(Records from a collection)

********

Organism: Homo sapiens
Source: BioGRID ORCS
Library: Bassik Human CRISPR Knockout Library (CRISPRn, knockout, Cas9)
Format: Pool, positive and negative selection
Genes scored: 19875
Analysis: Phenotype scores based on log2 fold enrichments
Hit criterion: Score.1 (T-score) < -2.5 OR Score.1 (T-score) > 3.0
Study: Han K (2020), PMID 32238925

Hits (605):
CRKL, USP48, CPD, ZMYND8, RIC8A, CARM1, CCND1, KRAS, SFPQ, FERMT2, TADA2B, MAPK1, TGFBR1, N4BP1, RLF, MEF2D, UBE2J2, MED24, ZSWIM8, BEND3, MEMO1, FBXO11, PDCL, IRS1, FUS,
SLC33A1, GATAD2B, MET, FOS, METTL1, NAPG, PSMG2, UPF3B, AC002398.9, LSM12, HDAC4, LAMA1, CYCS, CHTOP, BHLHE41, UBL7, ASB7, PROCA1, CHTF8, EIF1, HEATR1, MAP3K2, JUNB, UBE2H, APEX2,
MARK2, ATP2C1, SOS1, KMT2B, PSME3, NHEJ1, AUP1, SPRR2D, SINHCAF, CDK4, ZMYM2, PIK3CA, CDC45, EEF1A1, TGFBR2, KDM2A, ICMT, ZNF519, PTPN2, ZMYM4, ARHGAP28, CCDC134, PKN2, TAF5L, JUN,
PCBP1, EIF4G3, TOE1, IGF1R, AEBP2, TBC1D29P, UBAP2L, SIRT6, TUBB6, RAB12, CFAP144, MYO19, KANSL1, CEP76, H2AZ1, CITED2, RAF1, RSU1, RPL23A, TGIF1, RHOA, TEAD4, WWTR1, NUDCD1, USP15,
TSC22D2, PIAS3, EDC4, KBTBD2, XPNPEP1, PRELID3A, MBTD1, MTA3, YARS2, OSTC, QKI, AKR1A1, RBM15, SCRN2, MDM2, PRCC, ZNF644, GRB2, MED15, SMARCE1, ARHGEF7, PRMT7, TMX1, SSR3, MTHFD2,
NSD1, H4C15, KANSL3, MLF2, UBE2Q1, TPM3, ELAVL1, SRSF7, MOB4, NACC1, RNF145, RRAGC, MSI2, CAPG, EXT1, RUNDC3A, RASSF8, USF3, CDC37, MPPE1, VEZF1, TP73, EXOSC3, METTL4, WNK1,
API5, CCDC51, C1orf74, RFXAP, PKNOX1, SP3, ALG10, USP14, PPP2R5E, MAP2K5, ACIN1, DICER1, NCAPG2, RBM41, ATF1, CCDC9, MBD3, NCSTN, ZNF143, PRDX6, YPEL5, EIF4A1, TFAP2A, RP11-544M22.13, CIDEA,
IFI35, MC2R, RPL28, RAB5IF, PPCS, RALBP1, CASC3, KLHL42, GLRX3, OR5H1, SUPT20H, CORO6, KDELR1, KLRK1, GPHRB, MAP2K4, ARHGDIA, RANBP9, NLK, TMEM165, WDR26, ORC1, POGZ, CDRT15P3, GAB1,
SON, SLMAP, TRAF2, CDC7, WDR43, PRPF38B, SP2, SBNO2, ZNF827, SGF29, RPLP1, CCL18, TRAF4, IGKV1-37, ZCCHC4, FBXO22, IER3IP1, SRARP, DDX6, GTF3C1, TRAF7, CCND2, PTPN11, S100A11, UMODL1,
C12orf57, ALG2, CD6, KAT2A, STRN, ARHGEF11, TIPARP, UBE2Z, KIAA0232, SMG9, SLC2A14, MLST8, CELF1, NECTIN4-AS1, STT3A, TMEM240, AKT1, INPP5B, STAT5B, HLCS, SLFNL1, PKP4, TRAJ41, PAK2, VAPA,
LIN7C, THUMPD1, KCNK9, CISD3, ALDOC, LRRC41, CLCN6, SMAD6, DGKD, TOP2B, TPX2, CAPRIN2, DHRS11, PSMD3, PTPRM, ZC3H11A, MYL12B, PLEK2, ZMYM1, DDI2, DHX8, DNASE1, TSR3, FURIN, LINC01119,
PPP4R2, GET3, CHUK, ARPC4-TTLL3, SLC7A5, CLTA, GCSH, KMT2A, LSM6, LSM1, GPI, VGLL4, CNOT1, SIRT7, AIDA, ZNF622, PTBP1, PSIP1, RPRD2, SMAD4, MTR, MKRN2, VPS37A, SPAG7, FOXRED1,
CERK, OTUD6B, KEAP1, ANKRD28, SHD, WTIP, ZNF76, DMAC1, GTPBP3, GCN1, FOSL2, SLC3A2, CLPX, TEPSIN, UNK, RFX5, CLASP2, H2BC4, BAG2, ARHGAP12, PPP2R3C, FDX1, TKT, CCDC167, CNEP1R1,
STK11, TFEB, WASL, SOX4, ZNF202, NUP133, C6orf47, NFIC, KRIT1, LUZP1, HSP90AB1, RCOR3, EIF4E2, SIK3, RAN, DMAC2, SMAD5, XPO1, DAZAP2, IKZF2, RIOK2, ARRDC3, NME6, TAOK1, ADSL,
STAG1, ANKHD1, RAB1A, ROCK2, ATG3, SDHAF1, BAK1, AC016586.1, NFIB, CNOT2, ATF7IP, HELZ2, ARHGAP45, UCHL5, PCYT2, TCF19, UMPS, AJUBA, GET1, LMNB1, SKP1, TUBB2A, SLC30A1, KIRREL1, H2AC12,
UBTF, PTPN23, CEP120, MAP2K3, ARHGAP35, CGB7, TRIM28, CAB39, KCTD1, COPS5, UBR7, APOF, ACTR8, GLUD1, ITGB1BP1, SERF2, CGB3, MYBL1, KAT7, LRG1, TXNRD1, PURA, HSD17B12, SLC1A5, ABI1,
MBTPS2, PHLDA1, RMC1, NPFF, ATG12, ABCA7, L3MBTL2, ATP2B1, DHODH, ROMO1, LIAS, INO80C, OPA3, SRF, COPS2, PAICS, NOP56, HNRNPA1, SMARCA4, MRGBP, HAPSTR1, SEC14L1, KCTD9, SMARCAD1, PCGF1,
SPRYD4, SMARCA5, UBE2K, ARL6IP1, WRAP53, PTDSS1, MPC1, MIER3, MECR, DLAT, LPP, SOCS6, MEAF6, KPNA2, CAPRIN1, HSPA14, CEP43, SIRT1, PITRM1, TSPYL2, KCTD15, MDH2, EI24, EPC1, ACTR2,
EPC2, RAB7A, ASXL2, TXNDC17, CAD, ATF7, SKIL, INO80D, CTNNA1, IRF2BP1, GET4, CDC50A, TENT4B, SELENOI, ANKRD39, CDKN1A, TBL1XR1, PABIR1, IRF2BPL, EZH2, LIPT1, DNTTIP1, ZEB1, GOLGA7, TFPT,
TAX1BP3, SETD2, CNOT3, MIDEAS, RBFOX2, PDHB, CCDC124, UBE2G1, KHDRBS1, AAGAB, LDB1, DNM2, TAF11, FXR2, CSTF2, STIP1, AP2S1, CNOT10, NFIA, SREBF1, INO80, TMEM41A, KLF6, ELK1, HMBS,
RING1, NPRL2, SPOP, BMI1, ZBTB7A, RNF126, CAND1, NUDT5, SMARCB1, STRAP, FXR1, PTPA, GTF2I, CYB5R4, PIK3R3, IRF2BP2, DAPK3, RUNX2, XPO6, ACTR3, YWHAE, MGA, CCDC32, PDAP1, HGS,
SETDB1, NPRL3, SLC16A1, CDYL, KMT2D, USP9X, DHX29, RB1, DEPDC5, CNOT11, FOXC1, CDH2, NFRKB, PTPN12, COMMD3-BMI1, MYH9, SEPHS1, BSG, PTEN, DNAJC9, ZBTB10, SAV1, CSDE1, ACTR5, SENP8,
ZMYM3, CSNK2A1, AIP, COPS8, PLXNB2, DCUN1D3, TIPRL, BAG6, TSC2, ZIC2, DRG2, SLC25A1, LATS2, RALGAPB, NCOA6, CBFB, ARIH2, PDHA1, ATXN7L3, CCM2, CDKN1B, DPF2, KDM4A, RUNX1, KDM6A,
SUV39H1, ARID1A, FZR1, PTPN14, TSC1, FOXE1, AP2M1, NF2, ZNF292, AHR, MNT, MTF2, BAZ2A, CUL5, AMBRA1, FRYL, EGR1, ARNT, USP7, CHD7, EP300, MAPK14, PHIP, STEEP1, CEBPB,
EED, PDCD10, SUZ12, CREBBP, PHF6

Screen: Cell-essential genes and growth restrictive genes in spheroid growth conditions compared to mono-layer growth conditions in NCI-H23, 3D spheroid growth
The authors identified genes with differential effects in 3D growth conditions by normalizing 3D phenotypes against the corresponding 2D phenotypes (3D/2D).|KO of genes with a positive T-score results in increased proliferation, suggesting the gene normally acts in a growth restrictive manner. KO of genes with a negative score results in decreased proliferation, suggesting the gene normally acts in a cell-essential manner
Cells: NCI-H23 (Lung Adenocarcinoma Cell Line)
Setup: Timecourse, 21 Days, 3D spheroid growth
Phenotype: cell proliferation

********

§ Requirement: Using the data above, return each line that includes the word "proliferation".

§ Answer to this task:
The authors identified genes with differential effects in 3D growth conditions by normalizing 3D phenotypes against the corresponding 2D phenotypes (3D/2D).|KO of genes with a positive T-score results in increased proliferation, suggesting the gene normally acts in a growth restrictive manner. KO of genes with a negative score results in decreased proliferation, suggesting the gene normally acts in a cell-essential manner
Phenotype: cell proliferation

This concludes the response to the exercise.